Loser Like Me
I have been away from OD for awhile. I pop on once a week or so and try to catch up but haven’t written in forever. I feel like I have been living in a loop lately, never ending cycle with nothing to really to break it up. My body is really still trying to get used to the 50 hour work weeks especially since they start so darn early in the morning. I am looking forward to the next 8 days off just to relax.
I am really nervous about getting my own store. I have been filling in as manager for the last 2 months at another store, but now I am going back to the Boro and it is officially my store. Filling in as manager is different as actually running a store.

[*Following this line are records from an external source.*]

Organism: Bos taurus

Pathways
Reaction: UDP + 2'-[O-(beta-D-glucopyranosyl)]-tylosin + H(+) = UDP-alpha-D-glucose + tylosin
Mass and charge balanced.

The same reaction in each source database:
- MetaCyc: UDP-alpha-D-glucose + tylosin => 2'-[O-(beta-D-glucopyranosyl)]-tylosin + UDP + H+
- ModelSEED: UDP-glucose + Tylosin = UDP + 2'-[O-(beta-D-glucopyranosyl)]-tylosin

Names: tylosin 2'-glucosyltransferase
EC numbers: 2.4.1
Source identifiers: MetaCyc RXN-15073, ModelSEED rxn45698
MetaNetX MNXR143933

I mean, I will be doing mostly the same thing but I will be responsible for everything. I can’t blame it on anybody else now. That makes me nervous. I mean, I have gotten a lot better with my job, and I know I am good at it. In fact, I have been running the Edinboro store long before I left to fill in else where. I know this is not what I want to do with my life, but somebody from corporate told me that they may send me back to get my masters on the company’s tab, and lets face it, school is expensive and a free masters degree would be nice. It could give me a real leg up. Plus, I no longer have a premium for my health insurance coming out of my check, so we can put more money aside and still have really good health insurance. It isn’t perfect but for now, it is giving us a chance to get ahead while perhaps the economy can recover a tad more.

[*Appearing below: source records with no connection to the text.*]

N-[4-[[4-(4-methyl-1-piperazinyl)-6-[(5-methyl-1H-pyrazol-3-yl)amino]-2-pyrimidinyl]thio]phenyl]cyclopropanecarboxamide (chemical) down-regulates the activity of AURKA by chemical inhibition.
  Evidence (PMID 22037378; in vitro): Our data set represents the most detailed comprehensive assessment of the reactivity of known and clinical kinase inhibitors across the kinome published to date.   The data also show that for at least 15 of the 27 kinases that are the primary, intended targets for the compounds tested and that are represented in the assay panel, selective inhibitors, as assessed by both absolute selectivity across the kinome and selectivity relative to the primary target, are among the 72 tested here.

N-[5-[(2R)-2-methoxy-1-oxo-2-phenylethyl]-4,6-dihydro-1H-pyrrolo[3,4-c]pyrazol-3-yl]-4-(4-methyl-1-piperazinyl)benzamide (chemical) down-regulates AURKA by chemical inhibition.
  Evidence (Other; Homo sapiens; Selleck)

PF-03814735 (chemical) down-regulates AURKA by chemical inhibition.
  Evidence (Other; Homo sapiens; Selleck)

PHA-680632 (chemical) down-regulates AURKA by chemical inhibition.
  Evidence (Other; Homo sapiens; Selleck)

SNS-314 Mesylate (chemical) down-regulates AURKA by chemical inhibition.
  Evidence (Other; Homo sapiens; Selleck)

ZM447439 (chemical) down-regulates AURKA by chemical inhibition.
  Evidence (Other; Homo sapiens; Selleck)

[4-[2-(1H-indazol-3-yl)ethenyl]phenyl]-(1-piperazinyl)methanone (chemical) down-regulates the activity of AURKA by chemical inhibition.
  Evidence (PMID 22037378; in vitro): Our data set represents the most detailed comprehensive assessment of the reactivity of known and clinical kinase inhibitors across the kinome published to date.   The data also show that for at least 15 of the 27 kinases that are the primary, intended targets for the compounds tested and that are represented in the assay panel, selective inhibitors, as assessed by both absolute selectivity across the kinome and selectivity relative to the primary target, are among the 72 tested here.

anthra[1,9-cd]pyrazol-6(2H)-one (chemical) down-regulates AURKA by chemical inhibition.
  Evidence (PMID 21159646; Homo sapiens): In comparison, in the same assay conditions, the previously reported mps1 inhibitor sp600125 (13) was 10-fold less potent than nms-p715 on mps1 and, in addition, it was highly unspecific, being more active on at least 12 kinases including mitotic kinases.

PP1 (protein family: PPP1CC, PPP1CA, PPP1CB) down-regulates AURKA by dephosphorylation.
  Evidence (PMID 11551964; Homo sapiens): Pp1 is shown to dephosphorylate active stk15 and abolish its activity in vitro.

PPP1CA (Serine/threonine-protein phosphatase PP1-alpha catalytic subunit) down-regulates AURKA by dephosphorylation.
  Evidence (PMID 11551964; Homo sapiens): Pp1 is shown to dephosphorylate active stk15 and abolish its activity in vitro.

GSK3B (Glycogen synthase kinase-3 beta) down-regulates the activity of AURKA by phosphorylation.
  Evidence (PMID 26835416; Homo sapiens): However, phosphorylation of AurA by GSK3B on S283/4 is known to promote autophosphorylation on S342 that is inhibitory to AurA activity, making it likely that GSK3B can govern AurA stability indirectly through conformational effects. In this study, GSK3B was proposed to promote FBXW7 targeting of AurA through priming a phospho-degron located in the kinase domain.

GSK3B (Glycogen synthase kinase-3 beta) destabilizes AURKA by phosphorylation at Ser283 (GWSVHAPsSRRTTLC).
  Evidence (PMID 38442201; Homo sapiens): EEF1A2 bridged the interactions between the SKP1-CUL1-FBXW7 (SCF) ubiquitin ligase complex, the kinase GSK3β, and Aurora-A, thereby facilitating the phosphorylation of Aurora-A in a degron site that was recognized by FBXW7.

APC-c (complex: CDC27, CDC16, CDC26, ANAPC13, ANAPC1, ANAPC11, CDC23, ANAPC7, ANAPC5, ANAPC4, ANAPC2, ANAPC10) destabilizes AURKA by polyubiquitination.
  Evidence (PMID 12023018; Chlorocebus aethiops, COS cell): We previously showed that human Aurora-A is turned over through the anaphase promoting complex/cyclosome (APC/C)–ubiquitin–proteasome pathway. The association of two distinct WD40 repeat proteins known as Cdc20 and Cdh1, respectively, sequentially activates the APC/C. The present study shows that Aurora-A degradation is dependent on hCdh1 in vivo, not on hCdc20, and that Aurora-A is targeted for proteolysis through distinct structural features of the destruction box, the KEN box motifs and its kinase activity.

CHFR (E3 ubiquitin-protein ligase CHFR) destabilizes AURKA by polyubiquitination.
  Evidence (PMID 17442268; Homo sapiens): Chfr, a mitotic stress checkpoint, plays an important role in cell cycle progression, tumor suppression and the processes that require the E3 ubiquitin ligase activity mediated by the RING finger domain. Chfr stimulates the formation of polyubiquitin chains by ub-conjugating enzymes, and induces the proteasome-dependent degradation of a number of cellular proteins including Plk1 and Aurora A.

Have new neighbors downstairs. They are something different. We got into it with them a little bit, but this was only the first week they lived there and now I think we nipped some big problems in the butt. I really hope so. Some of the issue is apartment issues and I called the landlord to have them resolved. I was impressed, called him yesterday and he showed up today. We finally have a draining bathroom sink, we have only been complaining about it since September. It literally took his friend less than 5 minutes to fix it too.
I have become slightly obsessed with one particular episode of Glee this week. It is the most recent episode and last one until the end of April, but I just can’t watch it enough. Shannon and I have been discussing eliminating cable and just going with the Internet and Hulu Plus and Netflix on demand. We have a free month of each of them and can watch both on the PS3 in the living-room. It is nice because it leaves the computer free. They are both under $10 a month and internet will be about $45 and total will be about $50 less than we are paying for cable and internet right now. That is a lot of extra money. Anyways, this particular episode of Glee has been talking to me for some reason. It has original songs, which are fun because they are new. The one song in particular makes me think about all of my dear friends. I will post the video at the end of the entry. I know some of you don’t like musical theater so if you don’t, don’t watch it. Glee is a running musical. I love it.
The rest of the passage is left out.